Look through the entries below and report every line that has "HADHA".

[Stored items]
--- START ---

Gene lists read by software from the paper's tables and supplementary files (Rummagene). Names were converted to human gene symbols, whatever the organism studied; row order is not kept.

Genes (320): FANCL, F12, SAMHD1, ZNF189, RNF152, CHL1, TLE4, ZDHHC19, PIK3C2B, RPS6KA4, LIMD2, MCF2L2, FLCN, GSTP1, PLXNB2, RASAL3, SLC8A3, PDLIM2, ICOSLG, SRSF2, CDYL, POLE3, PPP3CB, MYO7B, CSF1R, TPST2, PFKL, PTK2, MOB3A, ZNF606, ID2, TXLNB, RASD1, NAV1, CMTM3, MERTK, EFNB2, MAP2K1, PDGFRB, TCF23, TMEM109, TMEM135, ATP13A2, CCND2, RGS14, ZNF652, AURKB, ETS1, ANKRD30BL, SPPL2B, MEGF6, CORO1C, SNAI1, ZNF529, PM20D2, RFX3, BCL6, AK7, NLRC3, SH3BP2, CD52, CSRP1, SH3BP1, DPY19L3, BANK1, SLCO2B1, RASSF7, CNPPD1, RAB11FIP4, ACD, FMNL3, ESR1, LCK, MYLK2, FLAD1, TNFRSF10A, CDK2AP1, CLEC5A, SLC37A4, NUP62, KBTBD11, ARHGEF9, GRAMD4, CALR, ABCC4, GSN, NOTCH1, NFS1, ST3GAL3, MFGE8, PITPNM1, ALDH16A1, GRK6, PRR7, BCKDK, TPD52L2, ZMAT1, CXXC5, CUEDC1, BCL2L11, DNAAF1, FAM53B, TRPM2, PPFIA1, VDAC1, LIMS2, NT5DC2, BCL9L, WDR59, COL5A1, PPM1F, FKBP4, TSEN15, COG5, MARCKSL1, HSPA9, SH3TC1, SBK1, CXCL8, SCMH1, GLYCTK, CACNA2D2, ZNF559, LITAF, LSM7, IQSEC1, LOC102723996, ZNF577, TNFAIP3, PSME4, RPS6KA1, FZD3, FEZ2, UCK2, AKT3, MELTF, ELK3, LPCAT1, CD82, NKD2, ZCCHC24, SBF1, CD19, RNF19B, DRAXIN, GBE1, ADAM17, RAPGEF3, SLC48A1, UNC79, HOMER2, MED14, OSR2, ZNF780B, SCART1, MBD5, BAZ2B, CEP85, MAMLD1, SEMA6A, MEF2C, TUBA4A, TBC1D10C, CD37, LCN6, DENND3, TMEM106C, IFT81, GBA3, PLCG2, MYO10, S100A1, TK1, UBE2E2, EHD2, DOK4, SELENOW, PTPRB, ITPK1, PGP, TUBA1C, ALDH5A1, XPOT, CALM1, DDR1, TNK2, F13A1, BIRC6, MDFI, ECSIT, WWOX, CORO1B, HMOX2, MAP4K2, SNN, THSD7A, IFITM1, TFDP1, FEN1, WBP1L, ETS2, LILRB1, SLC17A7, BHLHE40, LGR6, FSCN1, PACSIN1, DMD, VAT1, VASP, PHLDA1, TRA2B, RAD50, AMPD3, HSP90AA1, TRIP12, TRIM8, EVI2A, PLEKHG4B, RASAL1, CSRP2, JUND, PWWP3A, RFLNB, VAV3, RGMA, KIAA0040, SCARB1, KLF13, TLL2, MILR1, PLEC, SAMD1, HMGB3, POU4F1, AHSA1, HLX, DBNDD1, ZNF33B, PTPN7, A2M, LGR5, IL16, CELSR3, LARGE2, FBXW7, MT1X, ZNF277, UBL5, GATAD1, PKM, MTHFD1L, FAM43A, ADCY7, DENND5B, GSK3B, EFNB1, DNAH1, PPP1CA, MYL4, CTSH, FGGY, TRABD, PXDN, ZNF594, S100A4, GPT2, SLC27A3, FNIP1, GNG7, GPR68, PTMA, CEP112, GINS3, CDH24, GTSF1L, SIDT1, ALOX5, ATP6V1E2, RIC3, ITGA4, CENPX, CD34, MLC1, MPO, DCTPP1, TUBB4B, LPGAT1, ZMYND11, KAT6B, TRIB3, PSD4, PLK2, SYNGR1, HHEX, MKNK2, IER2, CYTH4, GPR17, ZNF875, TCL1A, LGALS1, ARHGAP29, CYBB, ZNF385A, CMTM4, RETREG1, IRAG1, POLR2L, IER5, PRELID1, GATA3, ZNF649, ZNF70, PTPRK, RTCA, PPP2R5A, INO80C, ALPK1, MS4A1
Column: oncotarget-07-73769-s008.xlsx-Supplementary_table_8-Supplementary_Table_7_Significantlly_differentially_expressed_genes_upon_lnc-RTN4R-1_knockdown
Caption: significant changes for 367 transcripts (241 up- and 126 down-regulated; adj. p-value<0.05; Figure 4B; **Supplementary Table S7**)

Genes (322): SH3BP2, PM20D2, TMEM106C, SNN, A2M, ADAM17, TUBB4B, RNF19B, MILR1, TCL1A, DNAH1, FEN1, TRPM2, PGP, LGR5, ATP6V1E2, CALM1, PRELID1, CACNA2D2, ESR1, F12, RPS6KA4, IL16, PPP2R5A, MERTK, ZDHHC19, CXXC5, ZNF189, MDFI, ALOX5, LILRB1, FZD3, PITPNM1, RGMA, RFX3, PLCG2, MAP4K2, SLC48A1, UNC79, RASAL3, KBTBD11, FAM53B, COL5A1, MELTF, CD82, SLC17A7, MAMLD1, SPPL2B, RIC3, ECSIT, TMEM109, SNAI1, FKBP4, AURKB, ZNF875, ST3GAL3, VAV3, UCK2, NAV1, BCL6, ZNF606, RAD50, POLE3, NLRC3, TRA2B, AKT3, PDLIM2, CYBB, PLEKHG4B, MS4A1, HMGB3, UBL5, DNAAF1, GTSF1L, ITGA4, CD19, ZNF652, CORO1B, PSD4, GSK3B, TRIB3, NFS1, TCF23, MLC1, EHD2, ITPK1, MOB3A, GLYCTK, ID2, SH3TC1, CDH24, PHLDA1, MYO10, CYTH4, TPD52L2, RTCA, MARCKSL1, CCND2, LARGE2, CSF1R, PDGFRB, TBC1D10C, SYNGR1, FLAD1, EFNB2, NOTCH1, NUP62, PTPRB, PTK2, SIDT1, GRK6, BCL2L11, FEZ2, PTMA, PPFIA1, ZNF277, RETREG1, PIK3C2B, ZNF385A, GPR17, DMD, VASP, SH3BP1, MTHFD1L, RAB11FIP4, FLCN, ANKRD30BL, WWOX, MT-ND3, TPST2, MBD5, WDR59, CLEC5A, PPP3CB, LGR6, AMPD3, AHSA1, CHL1, LIMD2, RASD1, SLC8A3, WBP1L, HSP90AA1, GPR68, HMOX2, RFLNB, BANK1, TNFRSF10A, LCN6, NT5DC2, ZNF559, ZNF649, GSTP1, TUBA4A, CEP112, ZCCHC24, MPO, HSPA9, CXCL8, MEGF6, EVI2A, TSEN15, PRR7, TUBA1C, NKD2, CORO1C, TLE4, MT-CYB, ALDH16A1, KAT6B, PPP1CA, ZNF33B, DRAXIN, PTPN7, FANCL, ARHGEF9, LPCAT1, TFDP1, HHEX, RASAL1, CD52, PSME4, KIAA0040, LPGAT1, BIRC6, FSCN1, S100A1, DBNDD1, SLC37A4, DDR1, PLK2, GPT2, ETS1, BAZ2B, AK7, FBXW7, CD34, RASSF7, CD37, F13A1, VDAC1, CDYL, POLR2L, IFT81, PTPRK, SBK1, FNIP1, CEP85, PLXNB2, ALDH5A1, GINS3, CSRP2, ICOSLG, SCART1, IQSEC1, SLCO2B1, TXLNB, ZNF594, LIMS2, OSR2, KLF13, TNK2, DPY19L3, BCKDK, DOK4, CDK2AP1, CNPPD1, IER5, IRAG1, PKM, TRABD, ELK3, NCOR2, ZNF529, TRIM8, GSN, MT1X, CMTM4, MEF2C, RAPGEF3, POU4F1, SAMD1, ETS2, GATAD1, MCF2L2, LITAF, PLEC, SCARB1, XPOT, PXDN, ZMAT1, TK1, RNF152, COG5, TMEM135, S100A4, MAP2K1, VAT1, CELSR3, ZNF254, THSD7A, SAMHD1, DENND5B, RGS14, PPM1F, DCTPP1, DENND3, HOMER2, MT-ND2, GNG7, ZNF780B, PFKL, GRAMD4, SRSF2, ZNF70, LSM7, CTSH, HLX, ZMYND11, MYL4, SCMH1, MFGE8, MKNK2, TLL2, ARHGAP29, ABCC4, CUEDC1, TRIP12, LCK, BCL9L, FGGY, SBF1, ZNF577, ATP13A2, UBE2E2, EFNB1, INO80C, LGALS1, GBE1, SELENOW, TNFAIP3, CMTM3, ADCY7, IER2, JUND, GBA3, BHLHE40, CALR, GATA3, FAM43A, MED14, MYO7B, FMNL3, IFITM1, ACD, SEMA6A, RPS6KA1, ALPK1, CSRP1, SLC27A3, PACSIN1, MYLK2
Column: oncotarget-07-73769-s008.xlsx-Supplementary_table_8-Unnamed_1
Caption: significant changes for 367 transcripts (241 up- and 126 down-regulated; adj. p-value<0.05; Figure 4B; **Supplementary Table S7**)

Genes (59): KIF20A, KLF11, IER5, CDR2, CD82, NFKBIZ, ISM1, ATF6B, FAM111B, LCMT2, ZBTB21, KHDRBS3, FBXO5, GLYCTK, EVI2A, ERGIC1, USF2, IGHMBP2, LBHD1, ALDH5A1, CD99L2, DCLRE1A, ACAA2, DEPP1, MVB12B, SLC25A6, JPH2, POU2F2, RASSF1, ATP1A3, DYM, STK10, ZNF675, PCDH9, DOCK11, PGM1, SUMF2, HADHA, BTG2, TNK2, EIF4B, PSD4, GNG7, GIMAP6, MICA, EIF2D, RASD1, B4GALT1, RGS2, CDCA5, NPPC, HJURP, SCAF4, RBM15, TCF23, GRAMD1A, JUNB, LAMP5, ESR1
Column: oncotarget-07-73769-s007.xlsx-Supplementary_table_7-Supplementary_Table_6_Significantlly_differentially_expressed_genes_upon_lnc-NKX2-3-1_knockdown
Caption: the expression of 75 transcripts (43 up- and 32 down-regulated; adj. p-value<0.05; Figure 4B; **Supplementary Table S6**)

Genes (60): SLC25A6, USF2, CDR2, TNK2, ACAA2, B4GALT1, STK10, ZBTB21, EVI2A, PSD4, MVB12B, GLYCTK, DOCK11, ESR1, CD82, SUMF2, GNG7, ATP1A3, CD99L2, ZNF675, GRAMD1A, ALDH5A1, PGM1, RBM15, FBXO5, IGHMBP2, IGL, PCDH9, JUNB, RASD1, KLF11, HADHA, NFKBIZ, ATF6B, GIMAP6, LAMP5, RASSF1, KIF20A, DCLRE1A, EIF2D, EIF4B, POU2F2, BTG2, HJURP, DYM, FAM111B, KHDRBS3, ERGIC1, CDCA5, SCAF4, IER5, NPPC, DEPP1, JPH2, RGS2, LBHD1, ISM1, TCF23, MICA, LCMT2
Column: oncotarget-07-73769-s007.xlsx-Supplementary_table_7-Unnamed_1
Caption: the expression of 75 transcripts (43 up- and 32 down-regulated; adj. p-value<0.05; Figure 4B; **Supplementary Table S6**)

Paper: PMC5342012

--- END ---

◆ Solution
Genes (59): KIF20A, KLF11, IER5, CDR2, CD82, NFKBIZ, ISM1, ATF6B, FAM111B, LCMT2, ZBTB21, KHDRBS3, FBXO5, GLYCTK, EVI2A, ERGIC1, USF2, IGHMBP2, LBHD1, ALDH5A1, CD99L2, DCLRE1A, ACAA2, DEPP1, MVB12B, SLC25A6, JPH2, POU2F2, RASSF1, ATP1A3, DYM, STK10, ZNF675, PCDH9, DOCK11, PGM1, SUMF2, HADHA, BTG2, TNK2, EIF4B, PSD4, GNG7, GIMAP6, MICA, EIF2D, RASD1, B4GALT1, RGS2, CDCA5, NPPC, HJURP, SCAF4, RBM15, TCF23, GRAMD1A, JUNB, LAMP5, ESR1
Genes (60): SLC25A6, USF2, CDR2, TNK2, ACAA2, B4GALT1, STK10, ZBTB21, EVI2A, PSD4, MVB12B, GLYCTK, DOCK11, ESR1, CD82, SUMF2, GNG7, ATP1A3, CD99L2, ZNF675, GRAMD1A, ALDH5A1, PGM1, RBM15, FBXO5, IGHMBP2, IGL, PCDH9, JUNB, RASD1, KLF11, HADHA, NFKBIZ, ATF6B, GIMAP6, LAMP5, RASSF1, KIF20A, DCLRE1A, EIF2D, EIF4B, POU2F2, BTG2, HJURP, DYM, FAM111B, KHDRBS3, ERGIC1, CDCA5, SCAF4, IER5, NPPC, DEPP1, JPH2, RGS2, LBHD1, ISM1, TCF23, MICA, LCMT2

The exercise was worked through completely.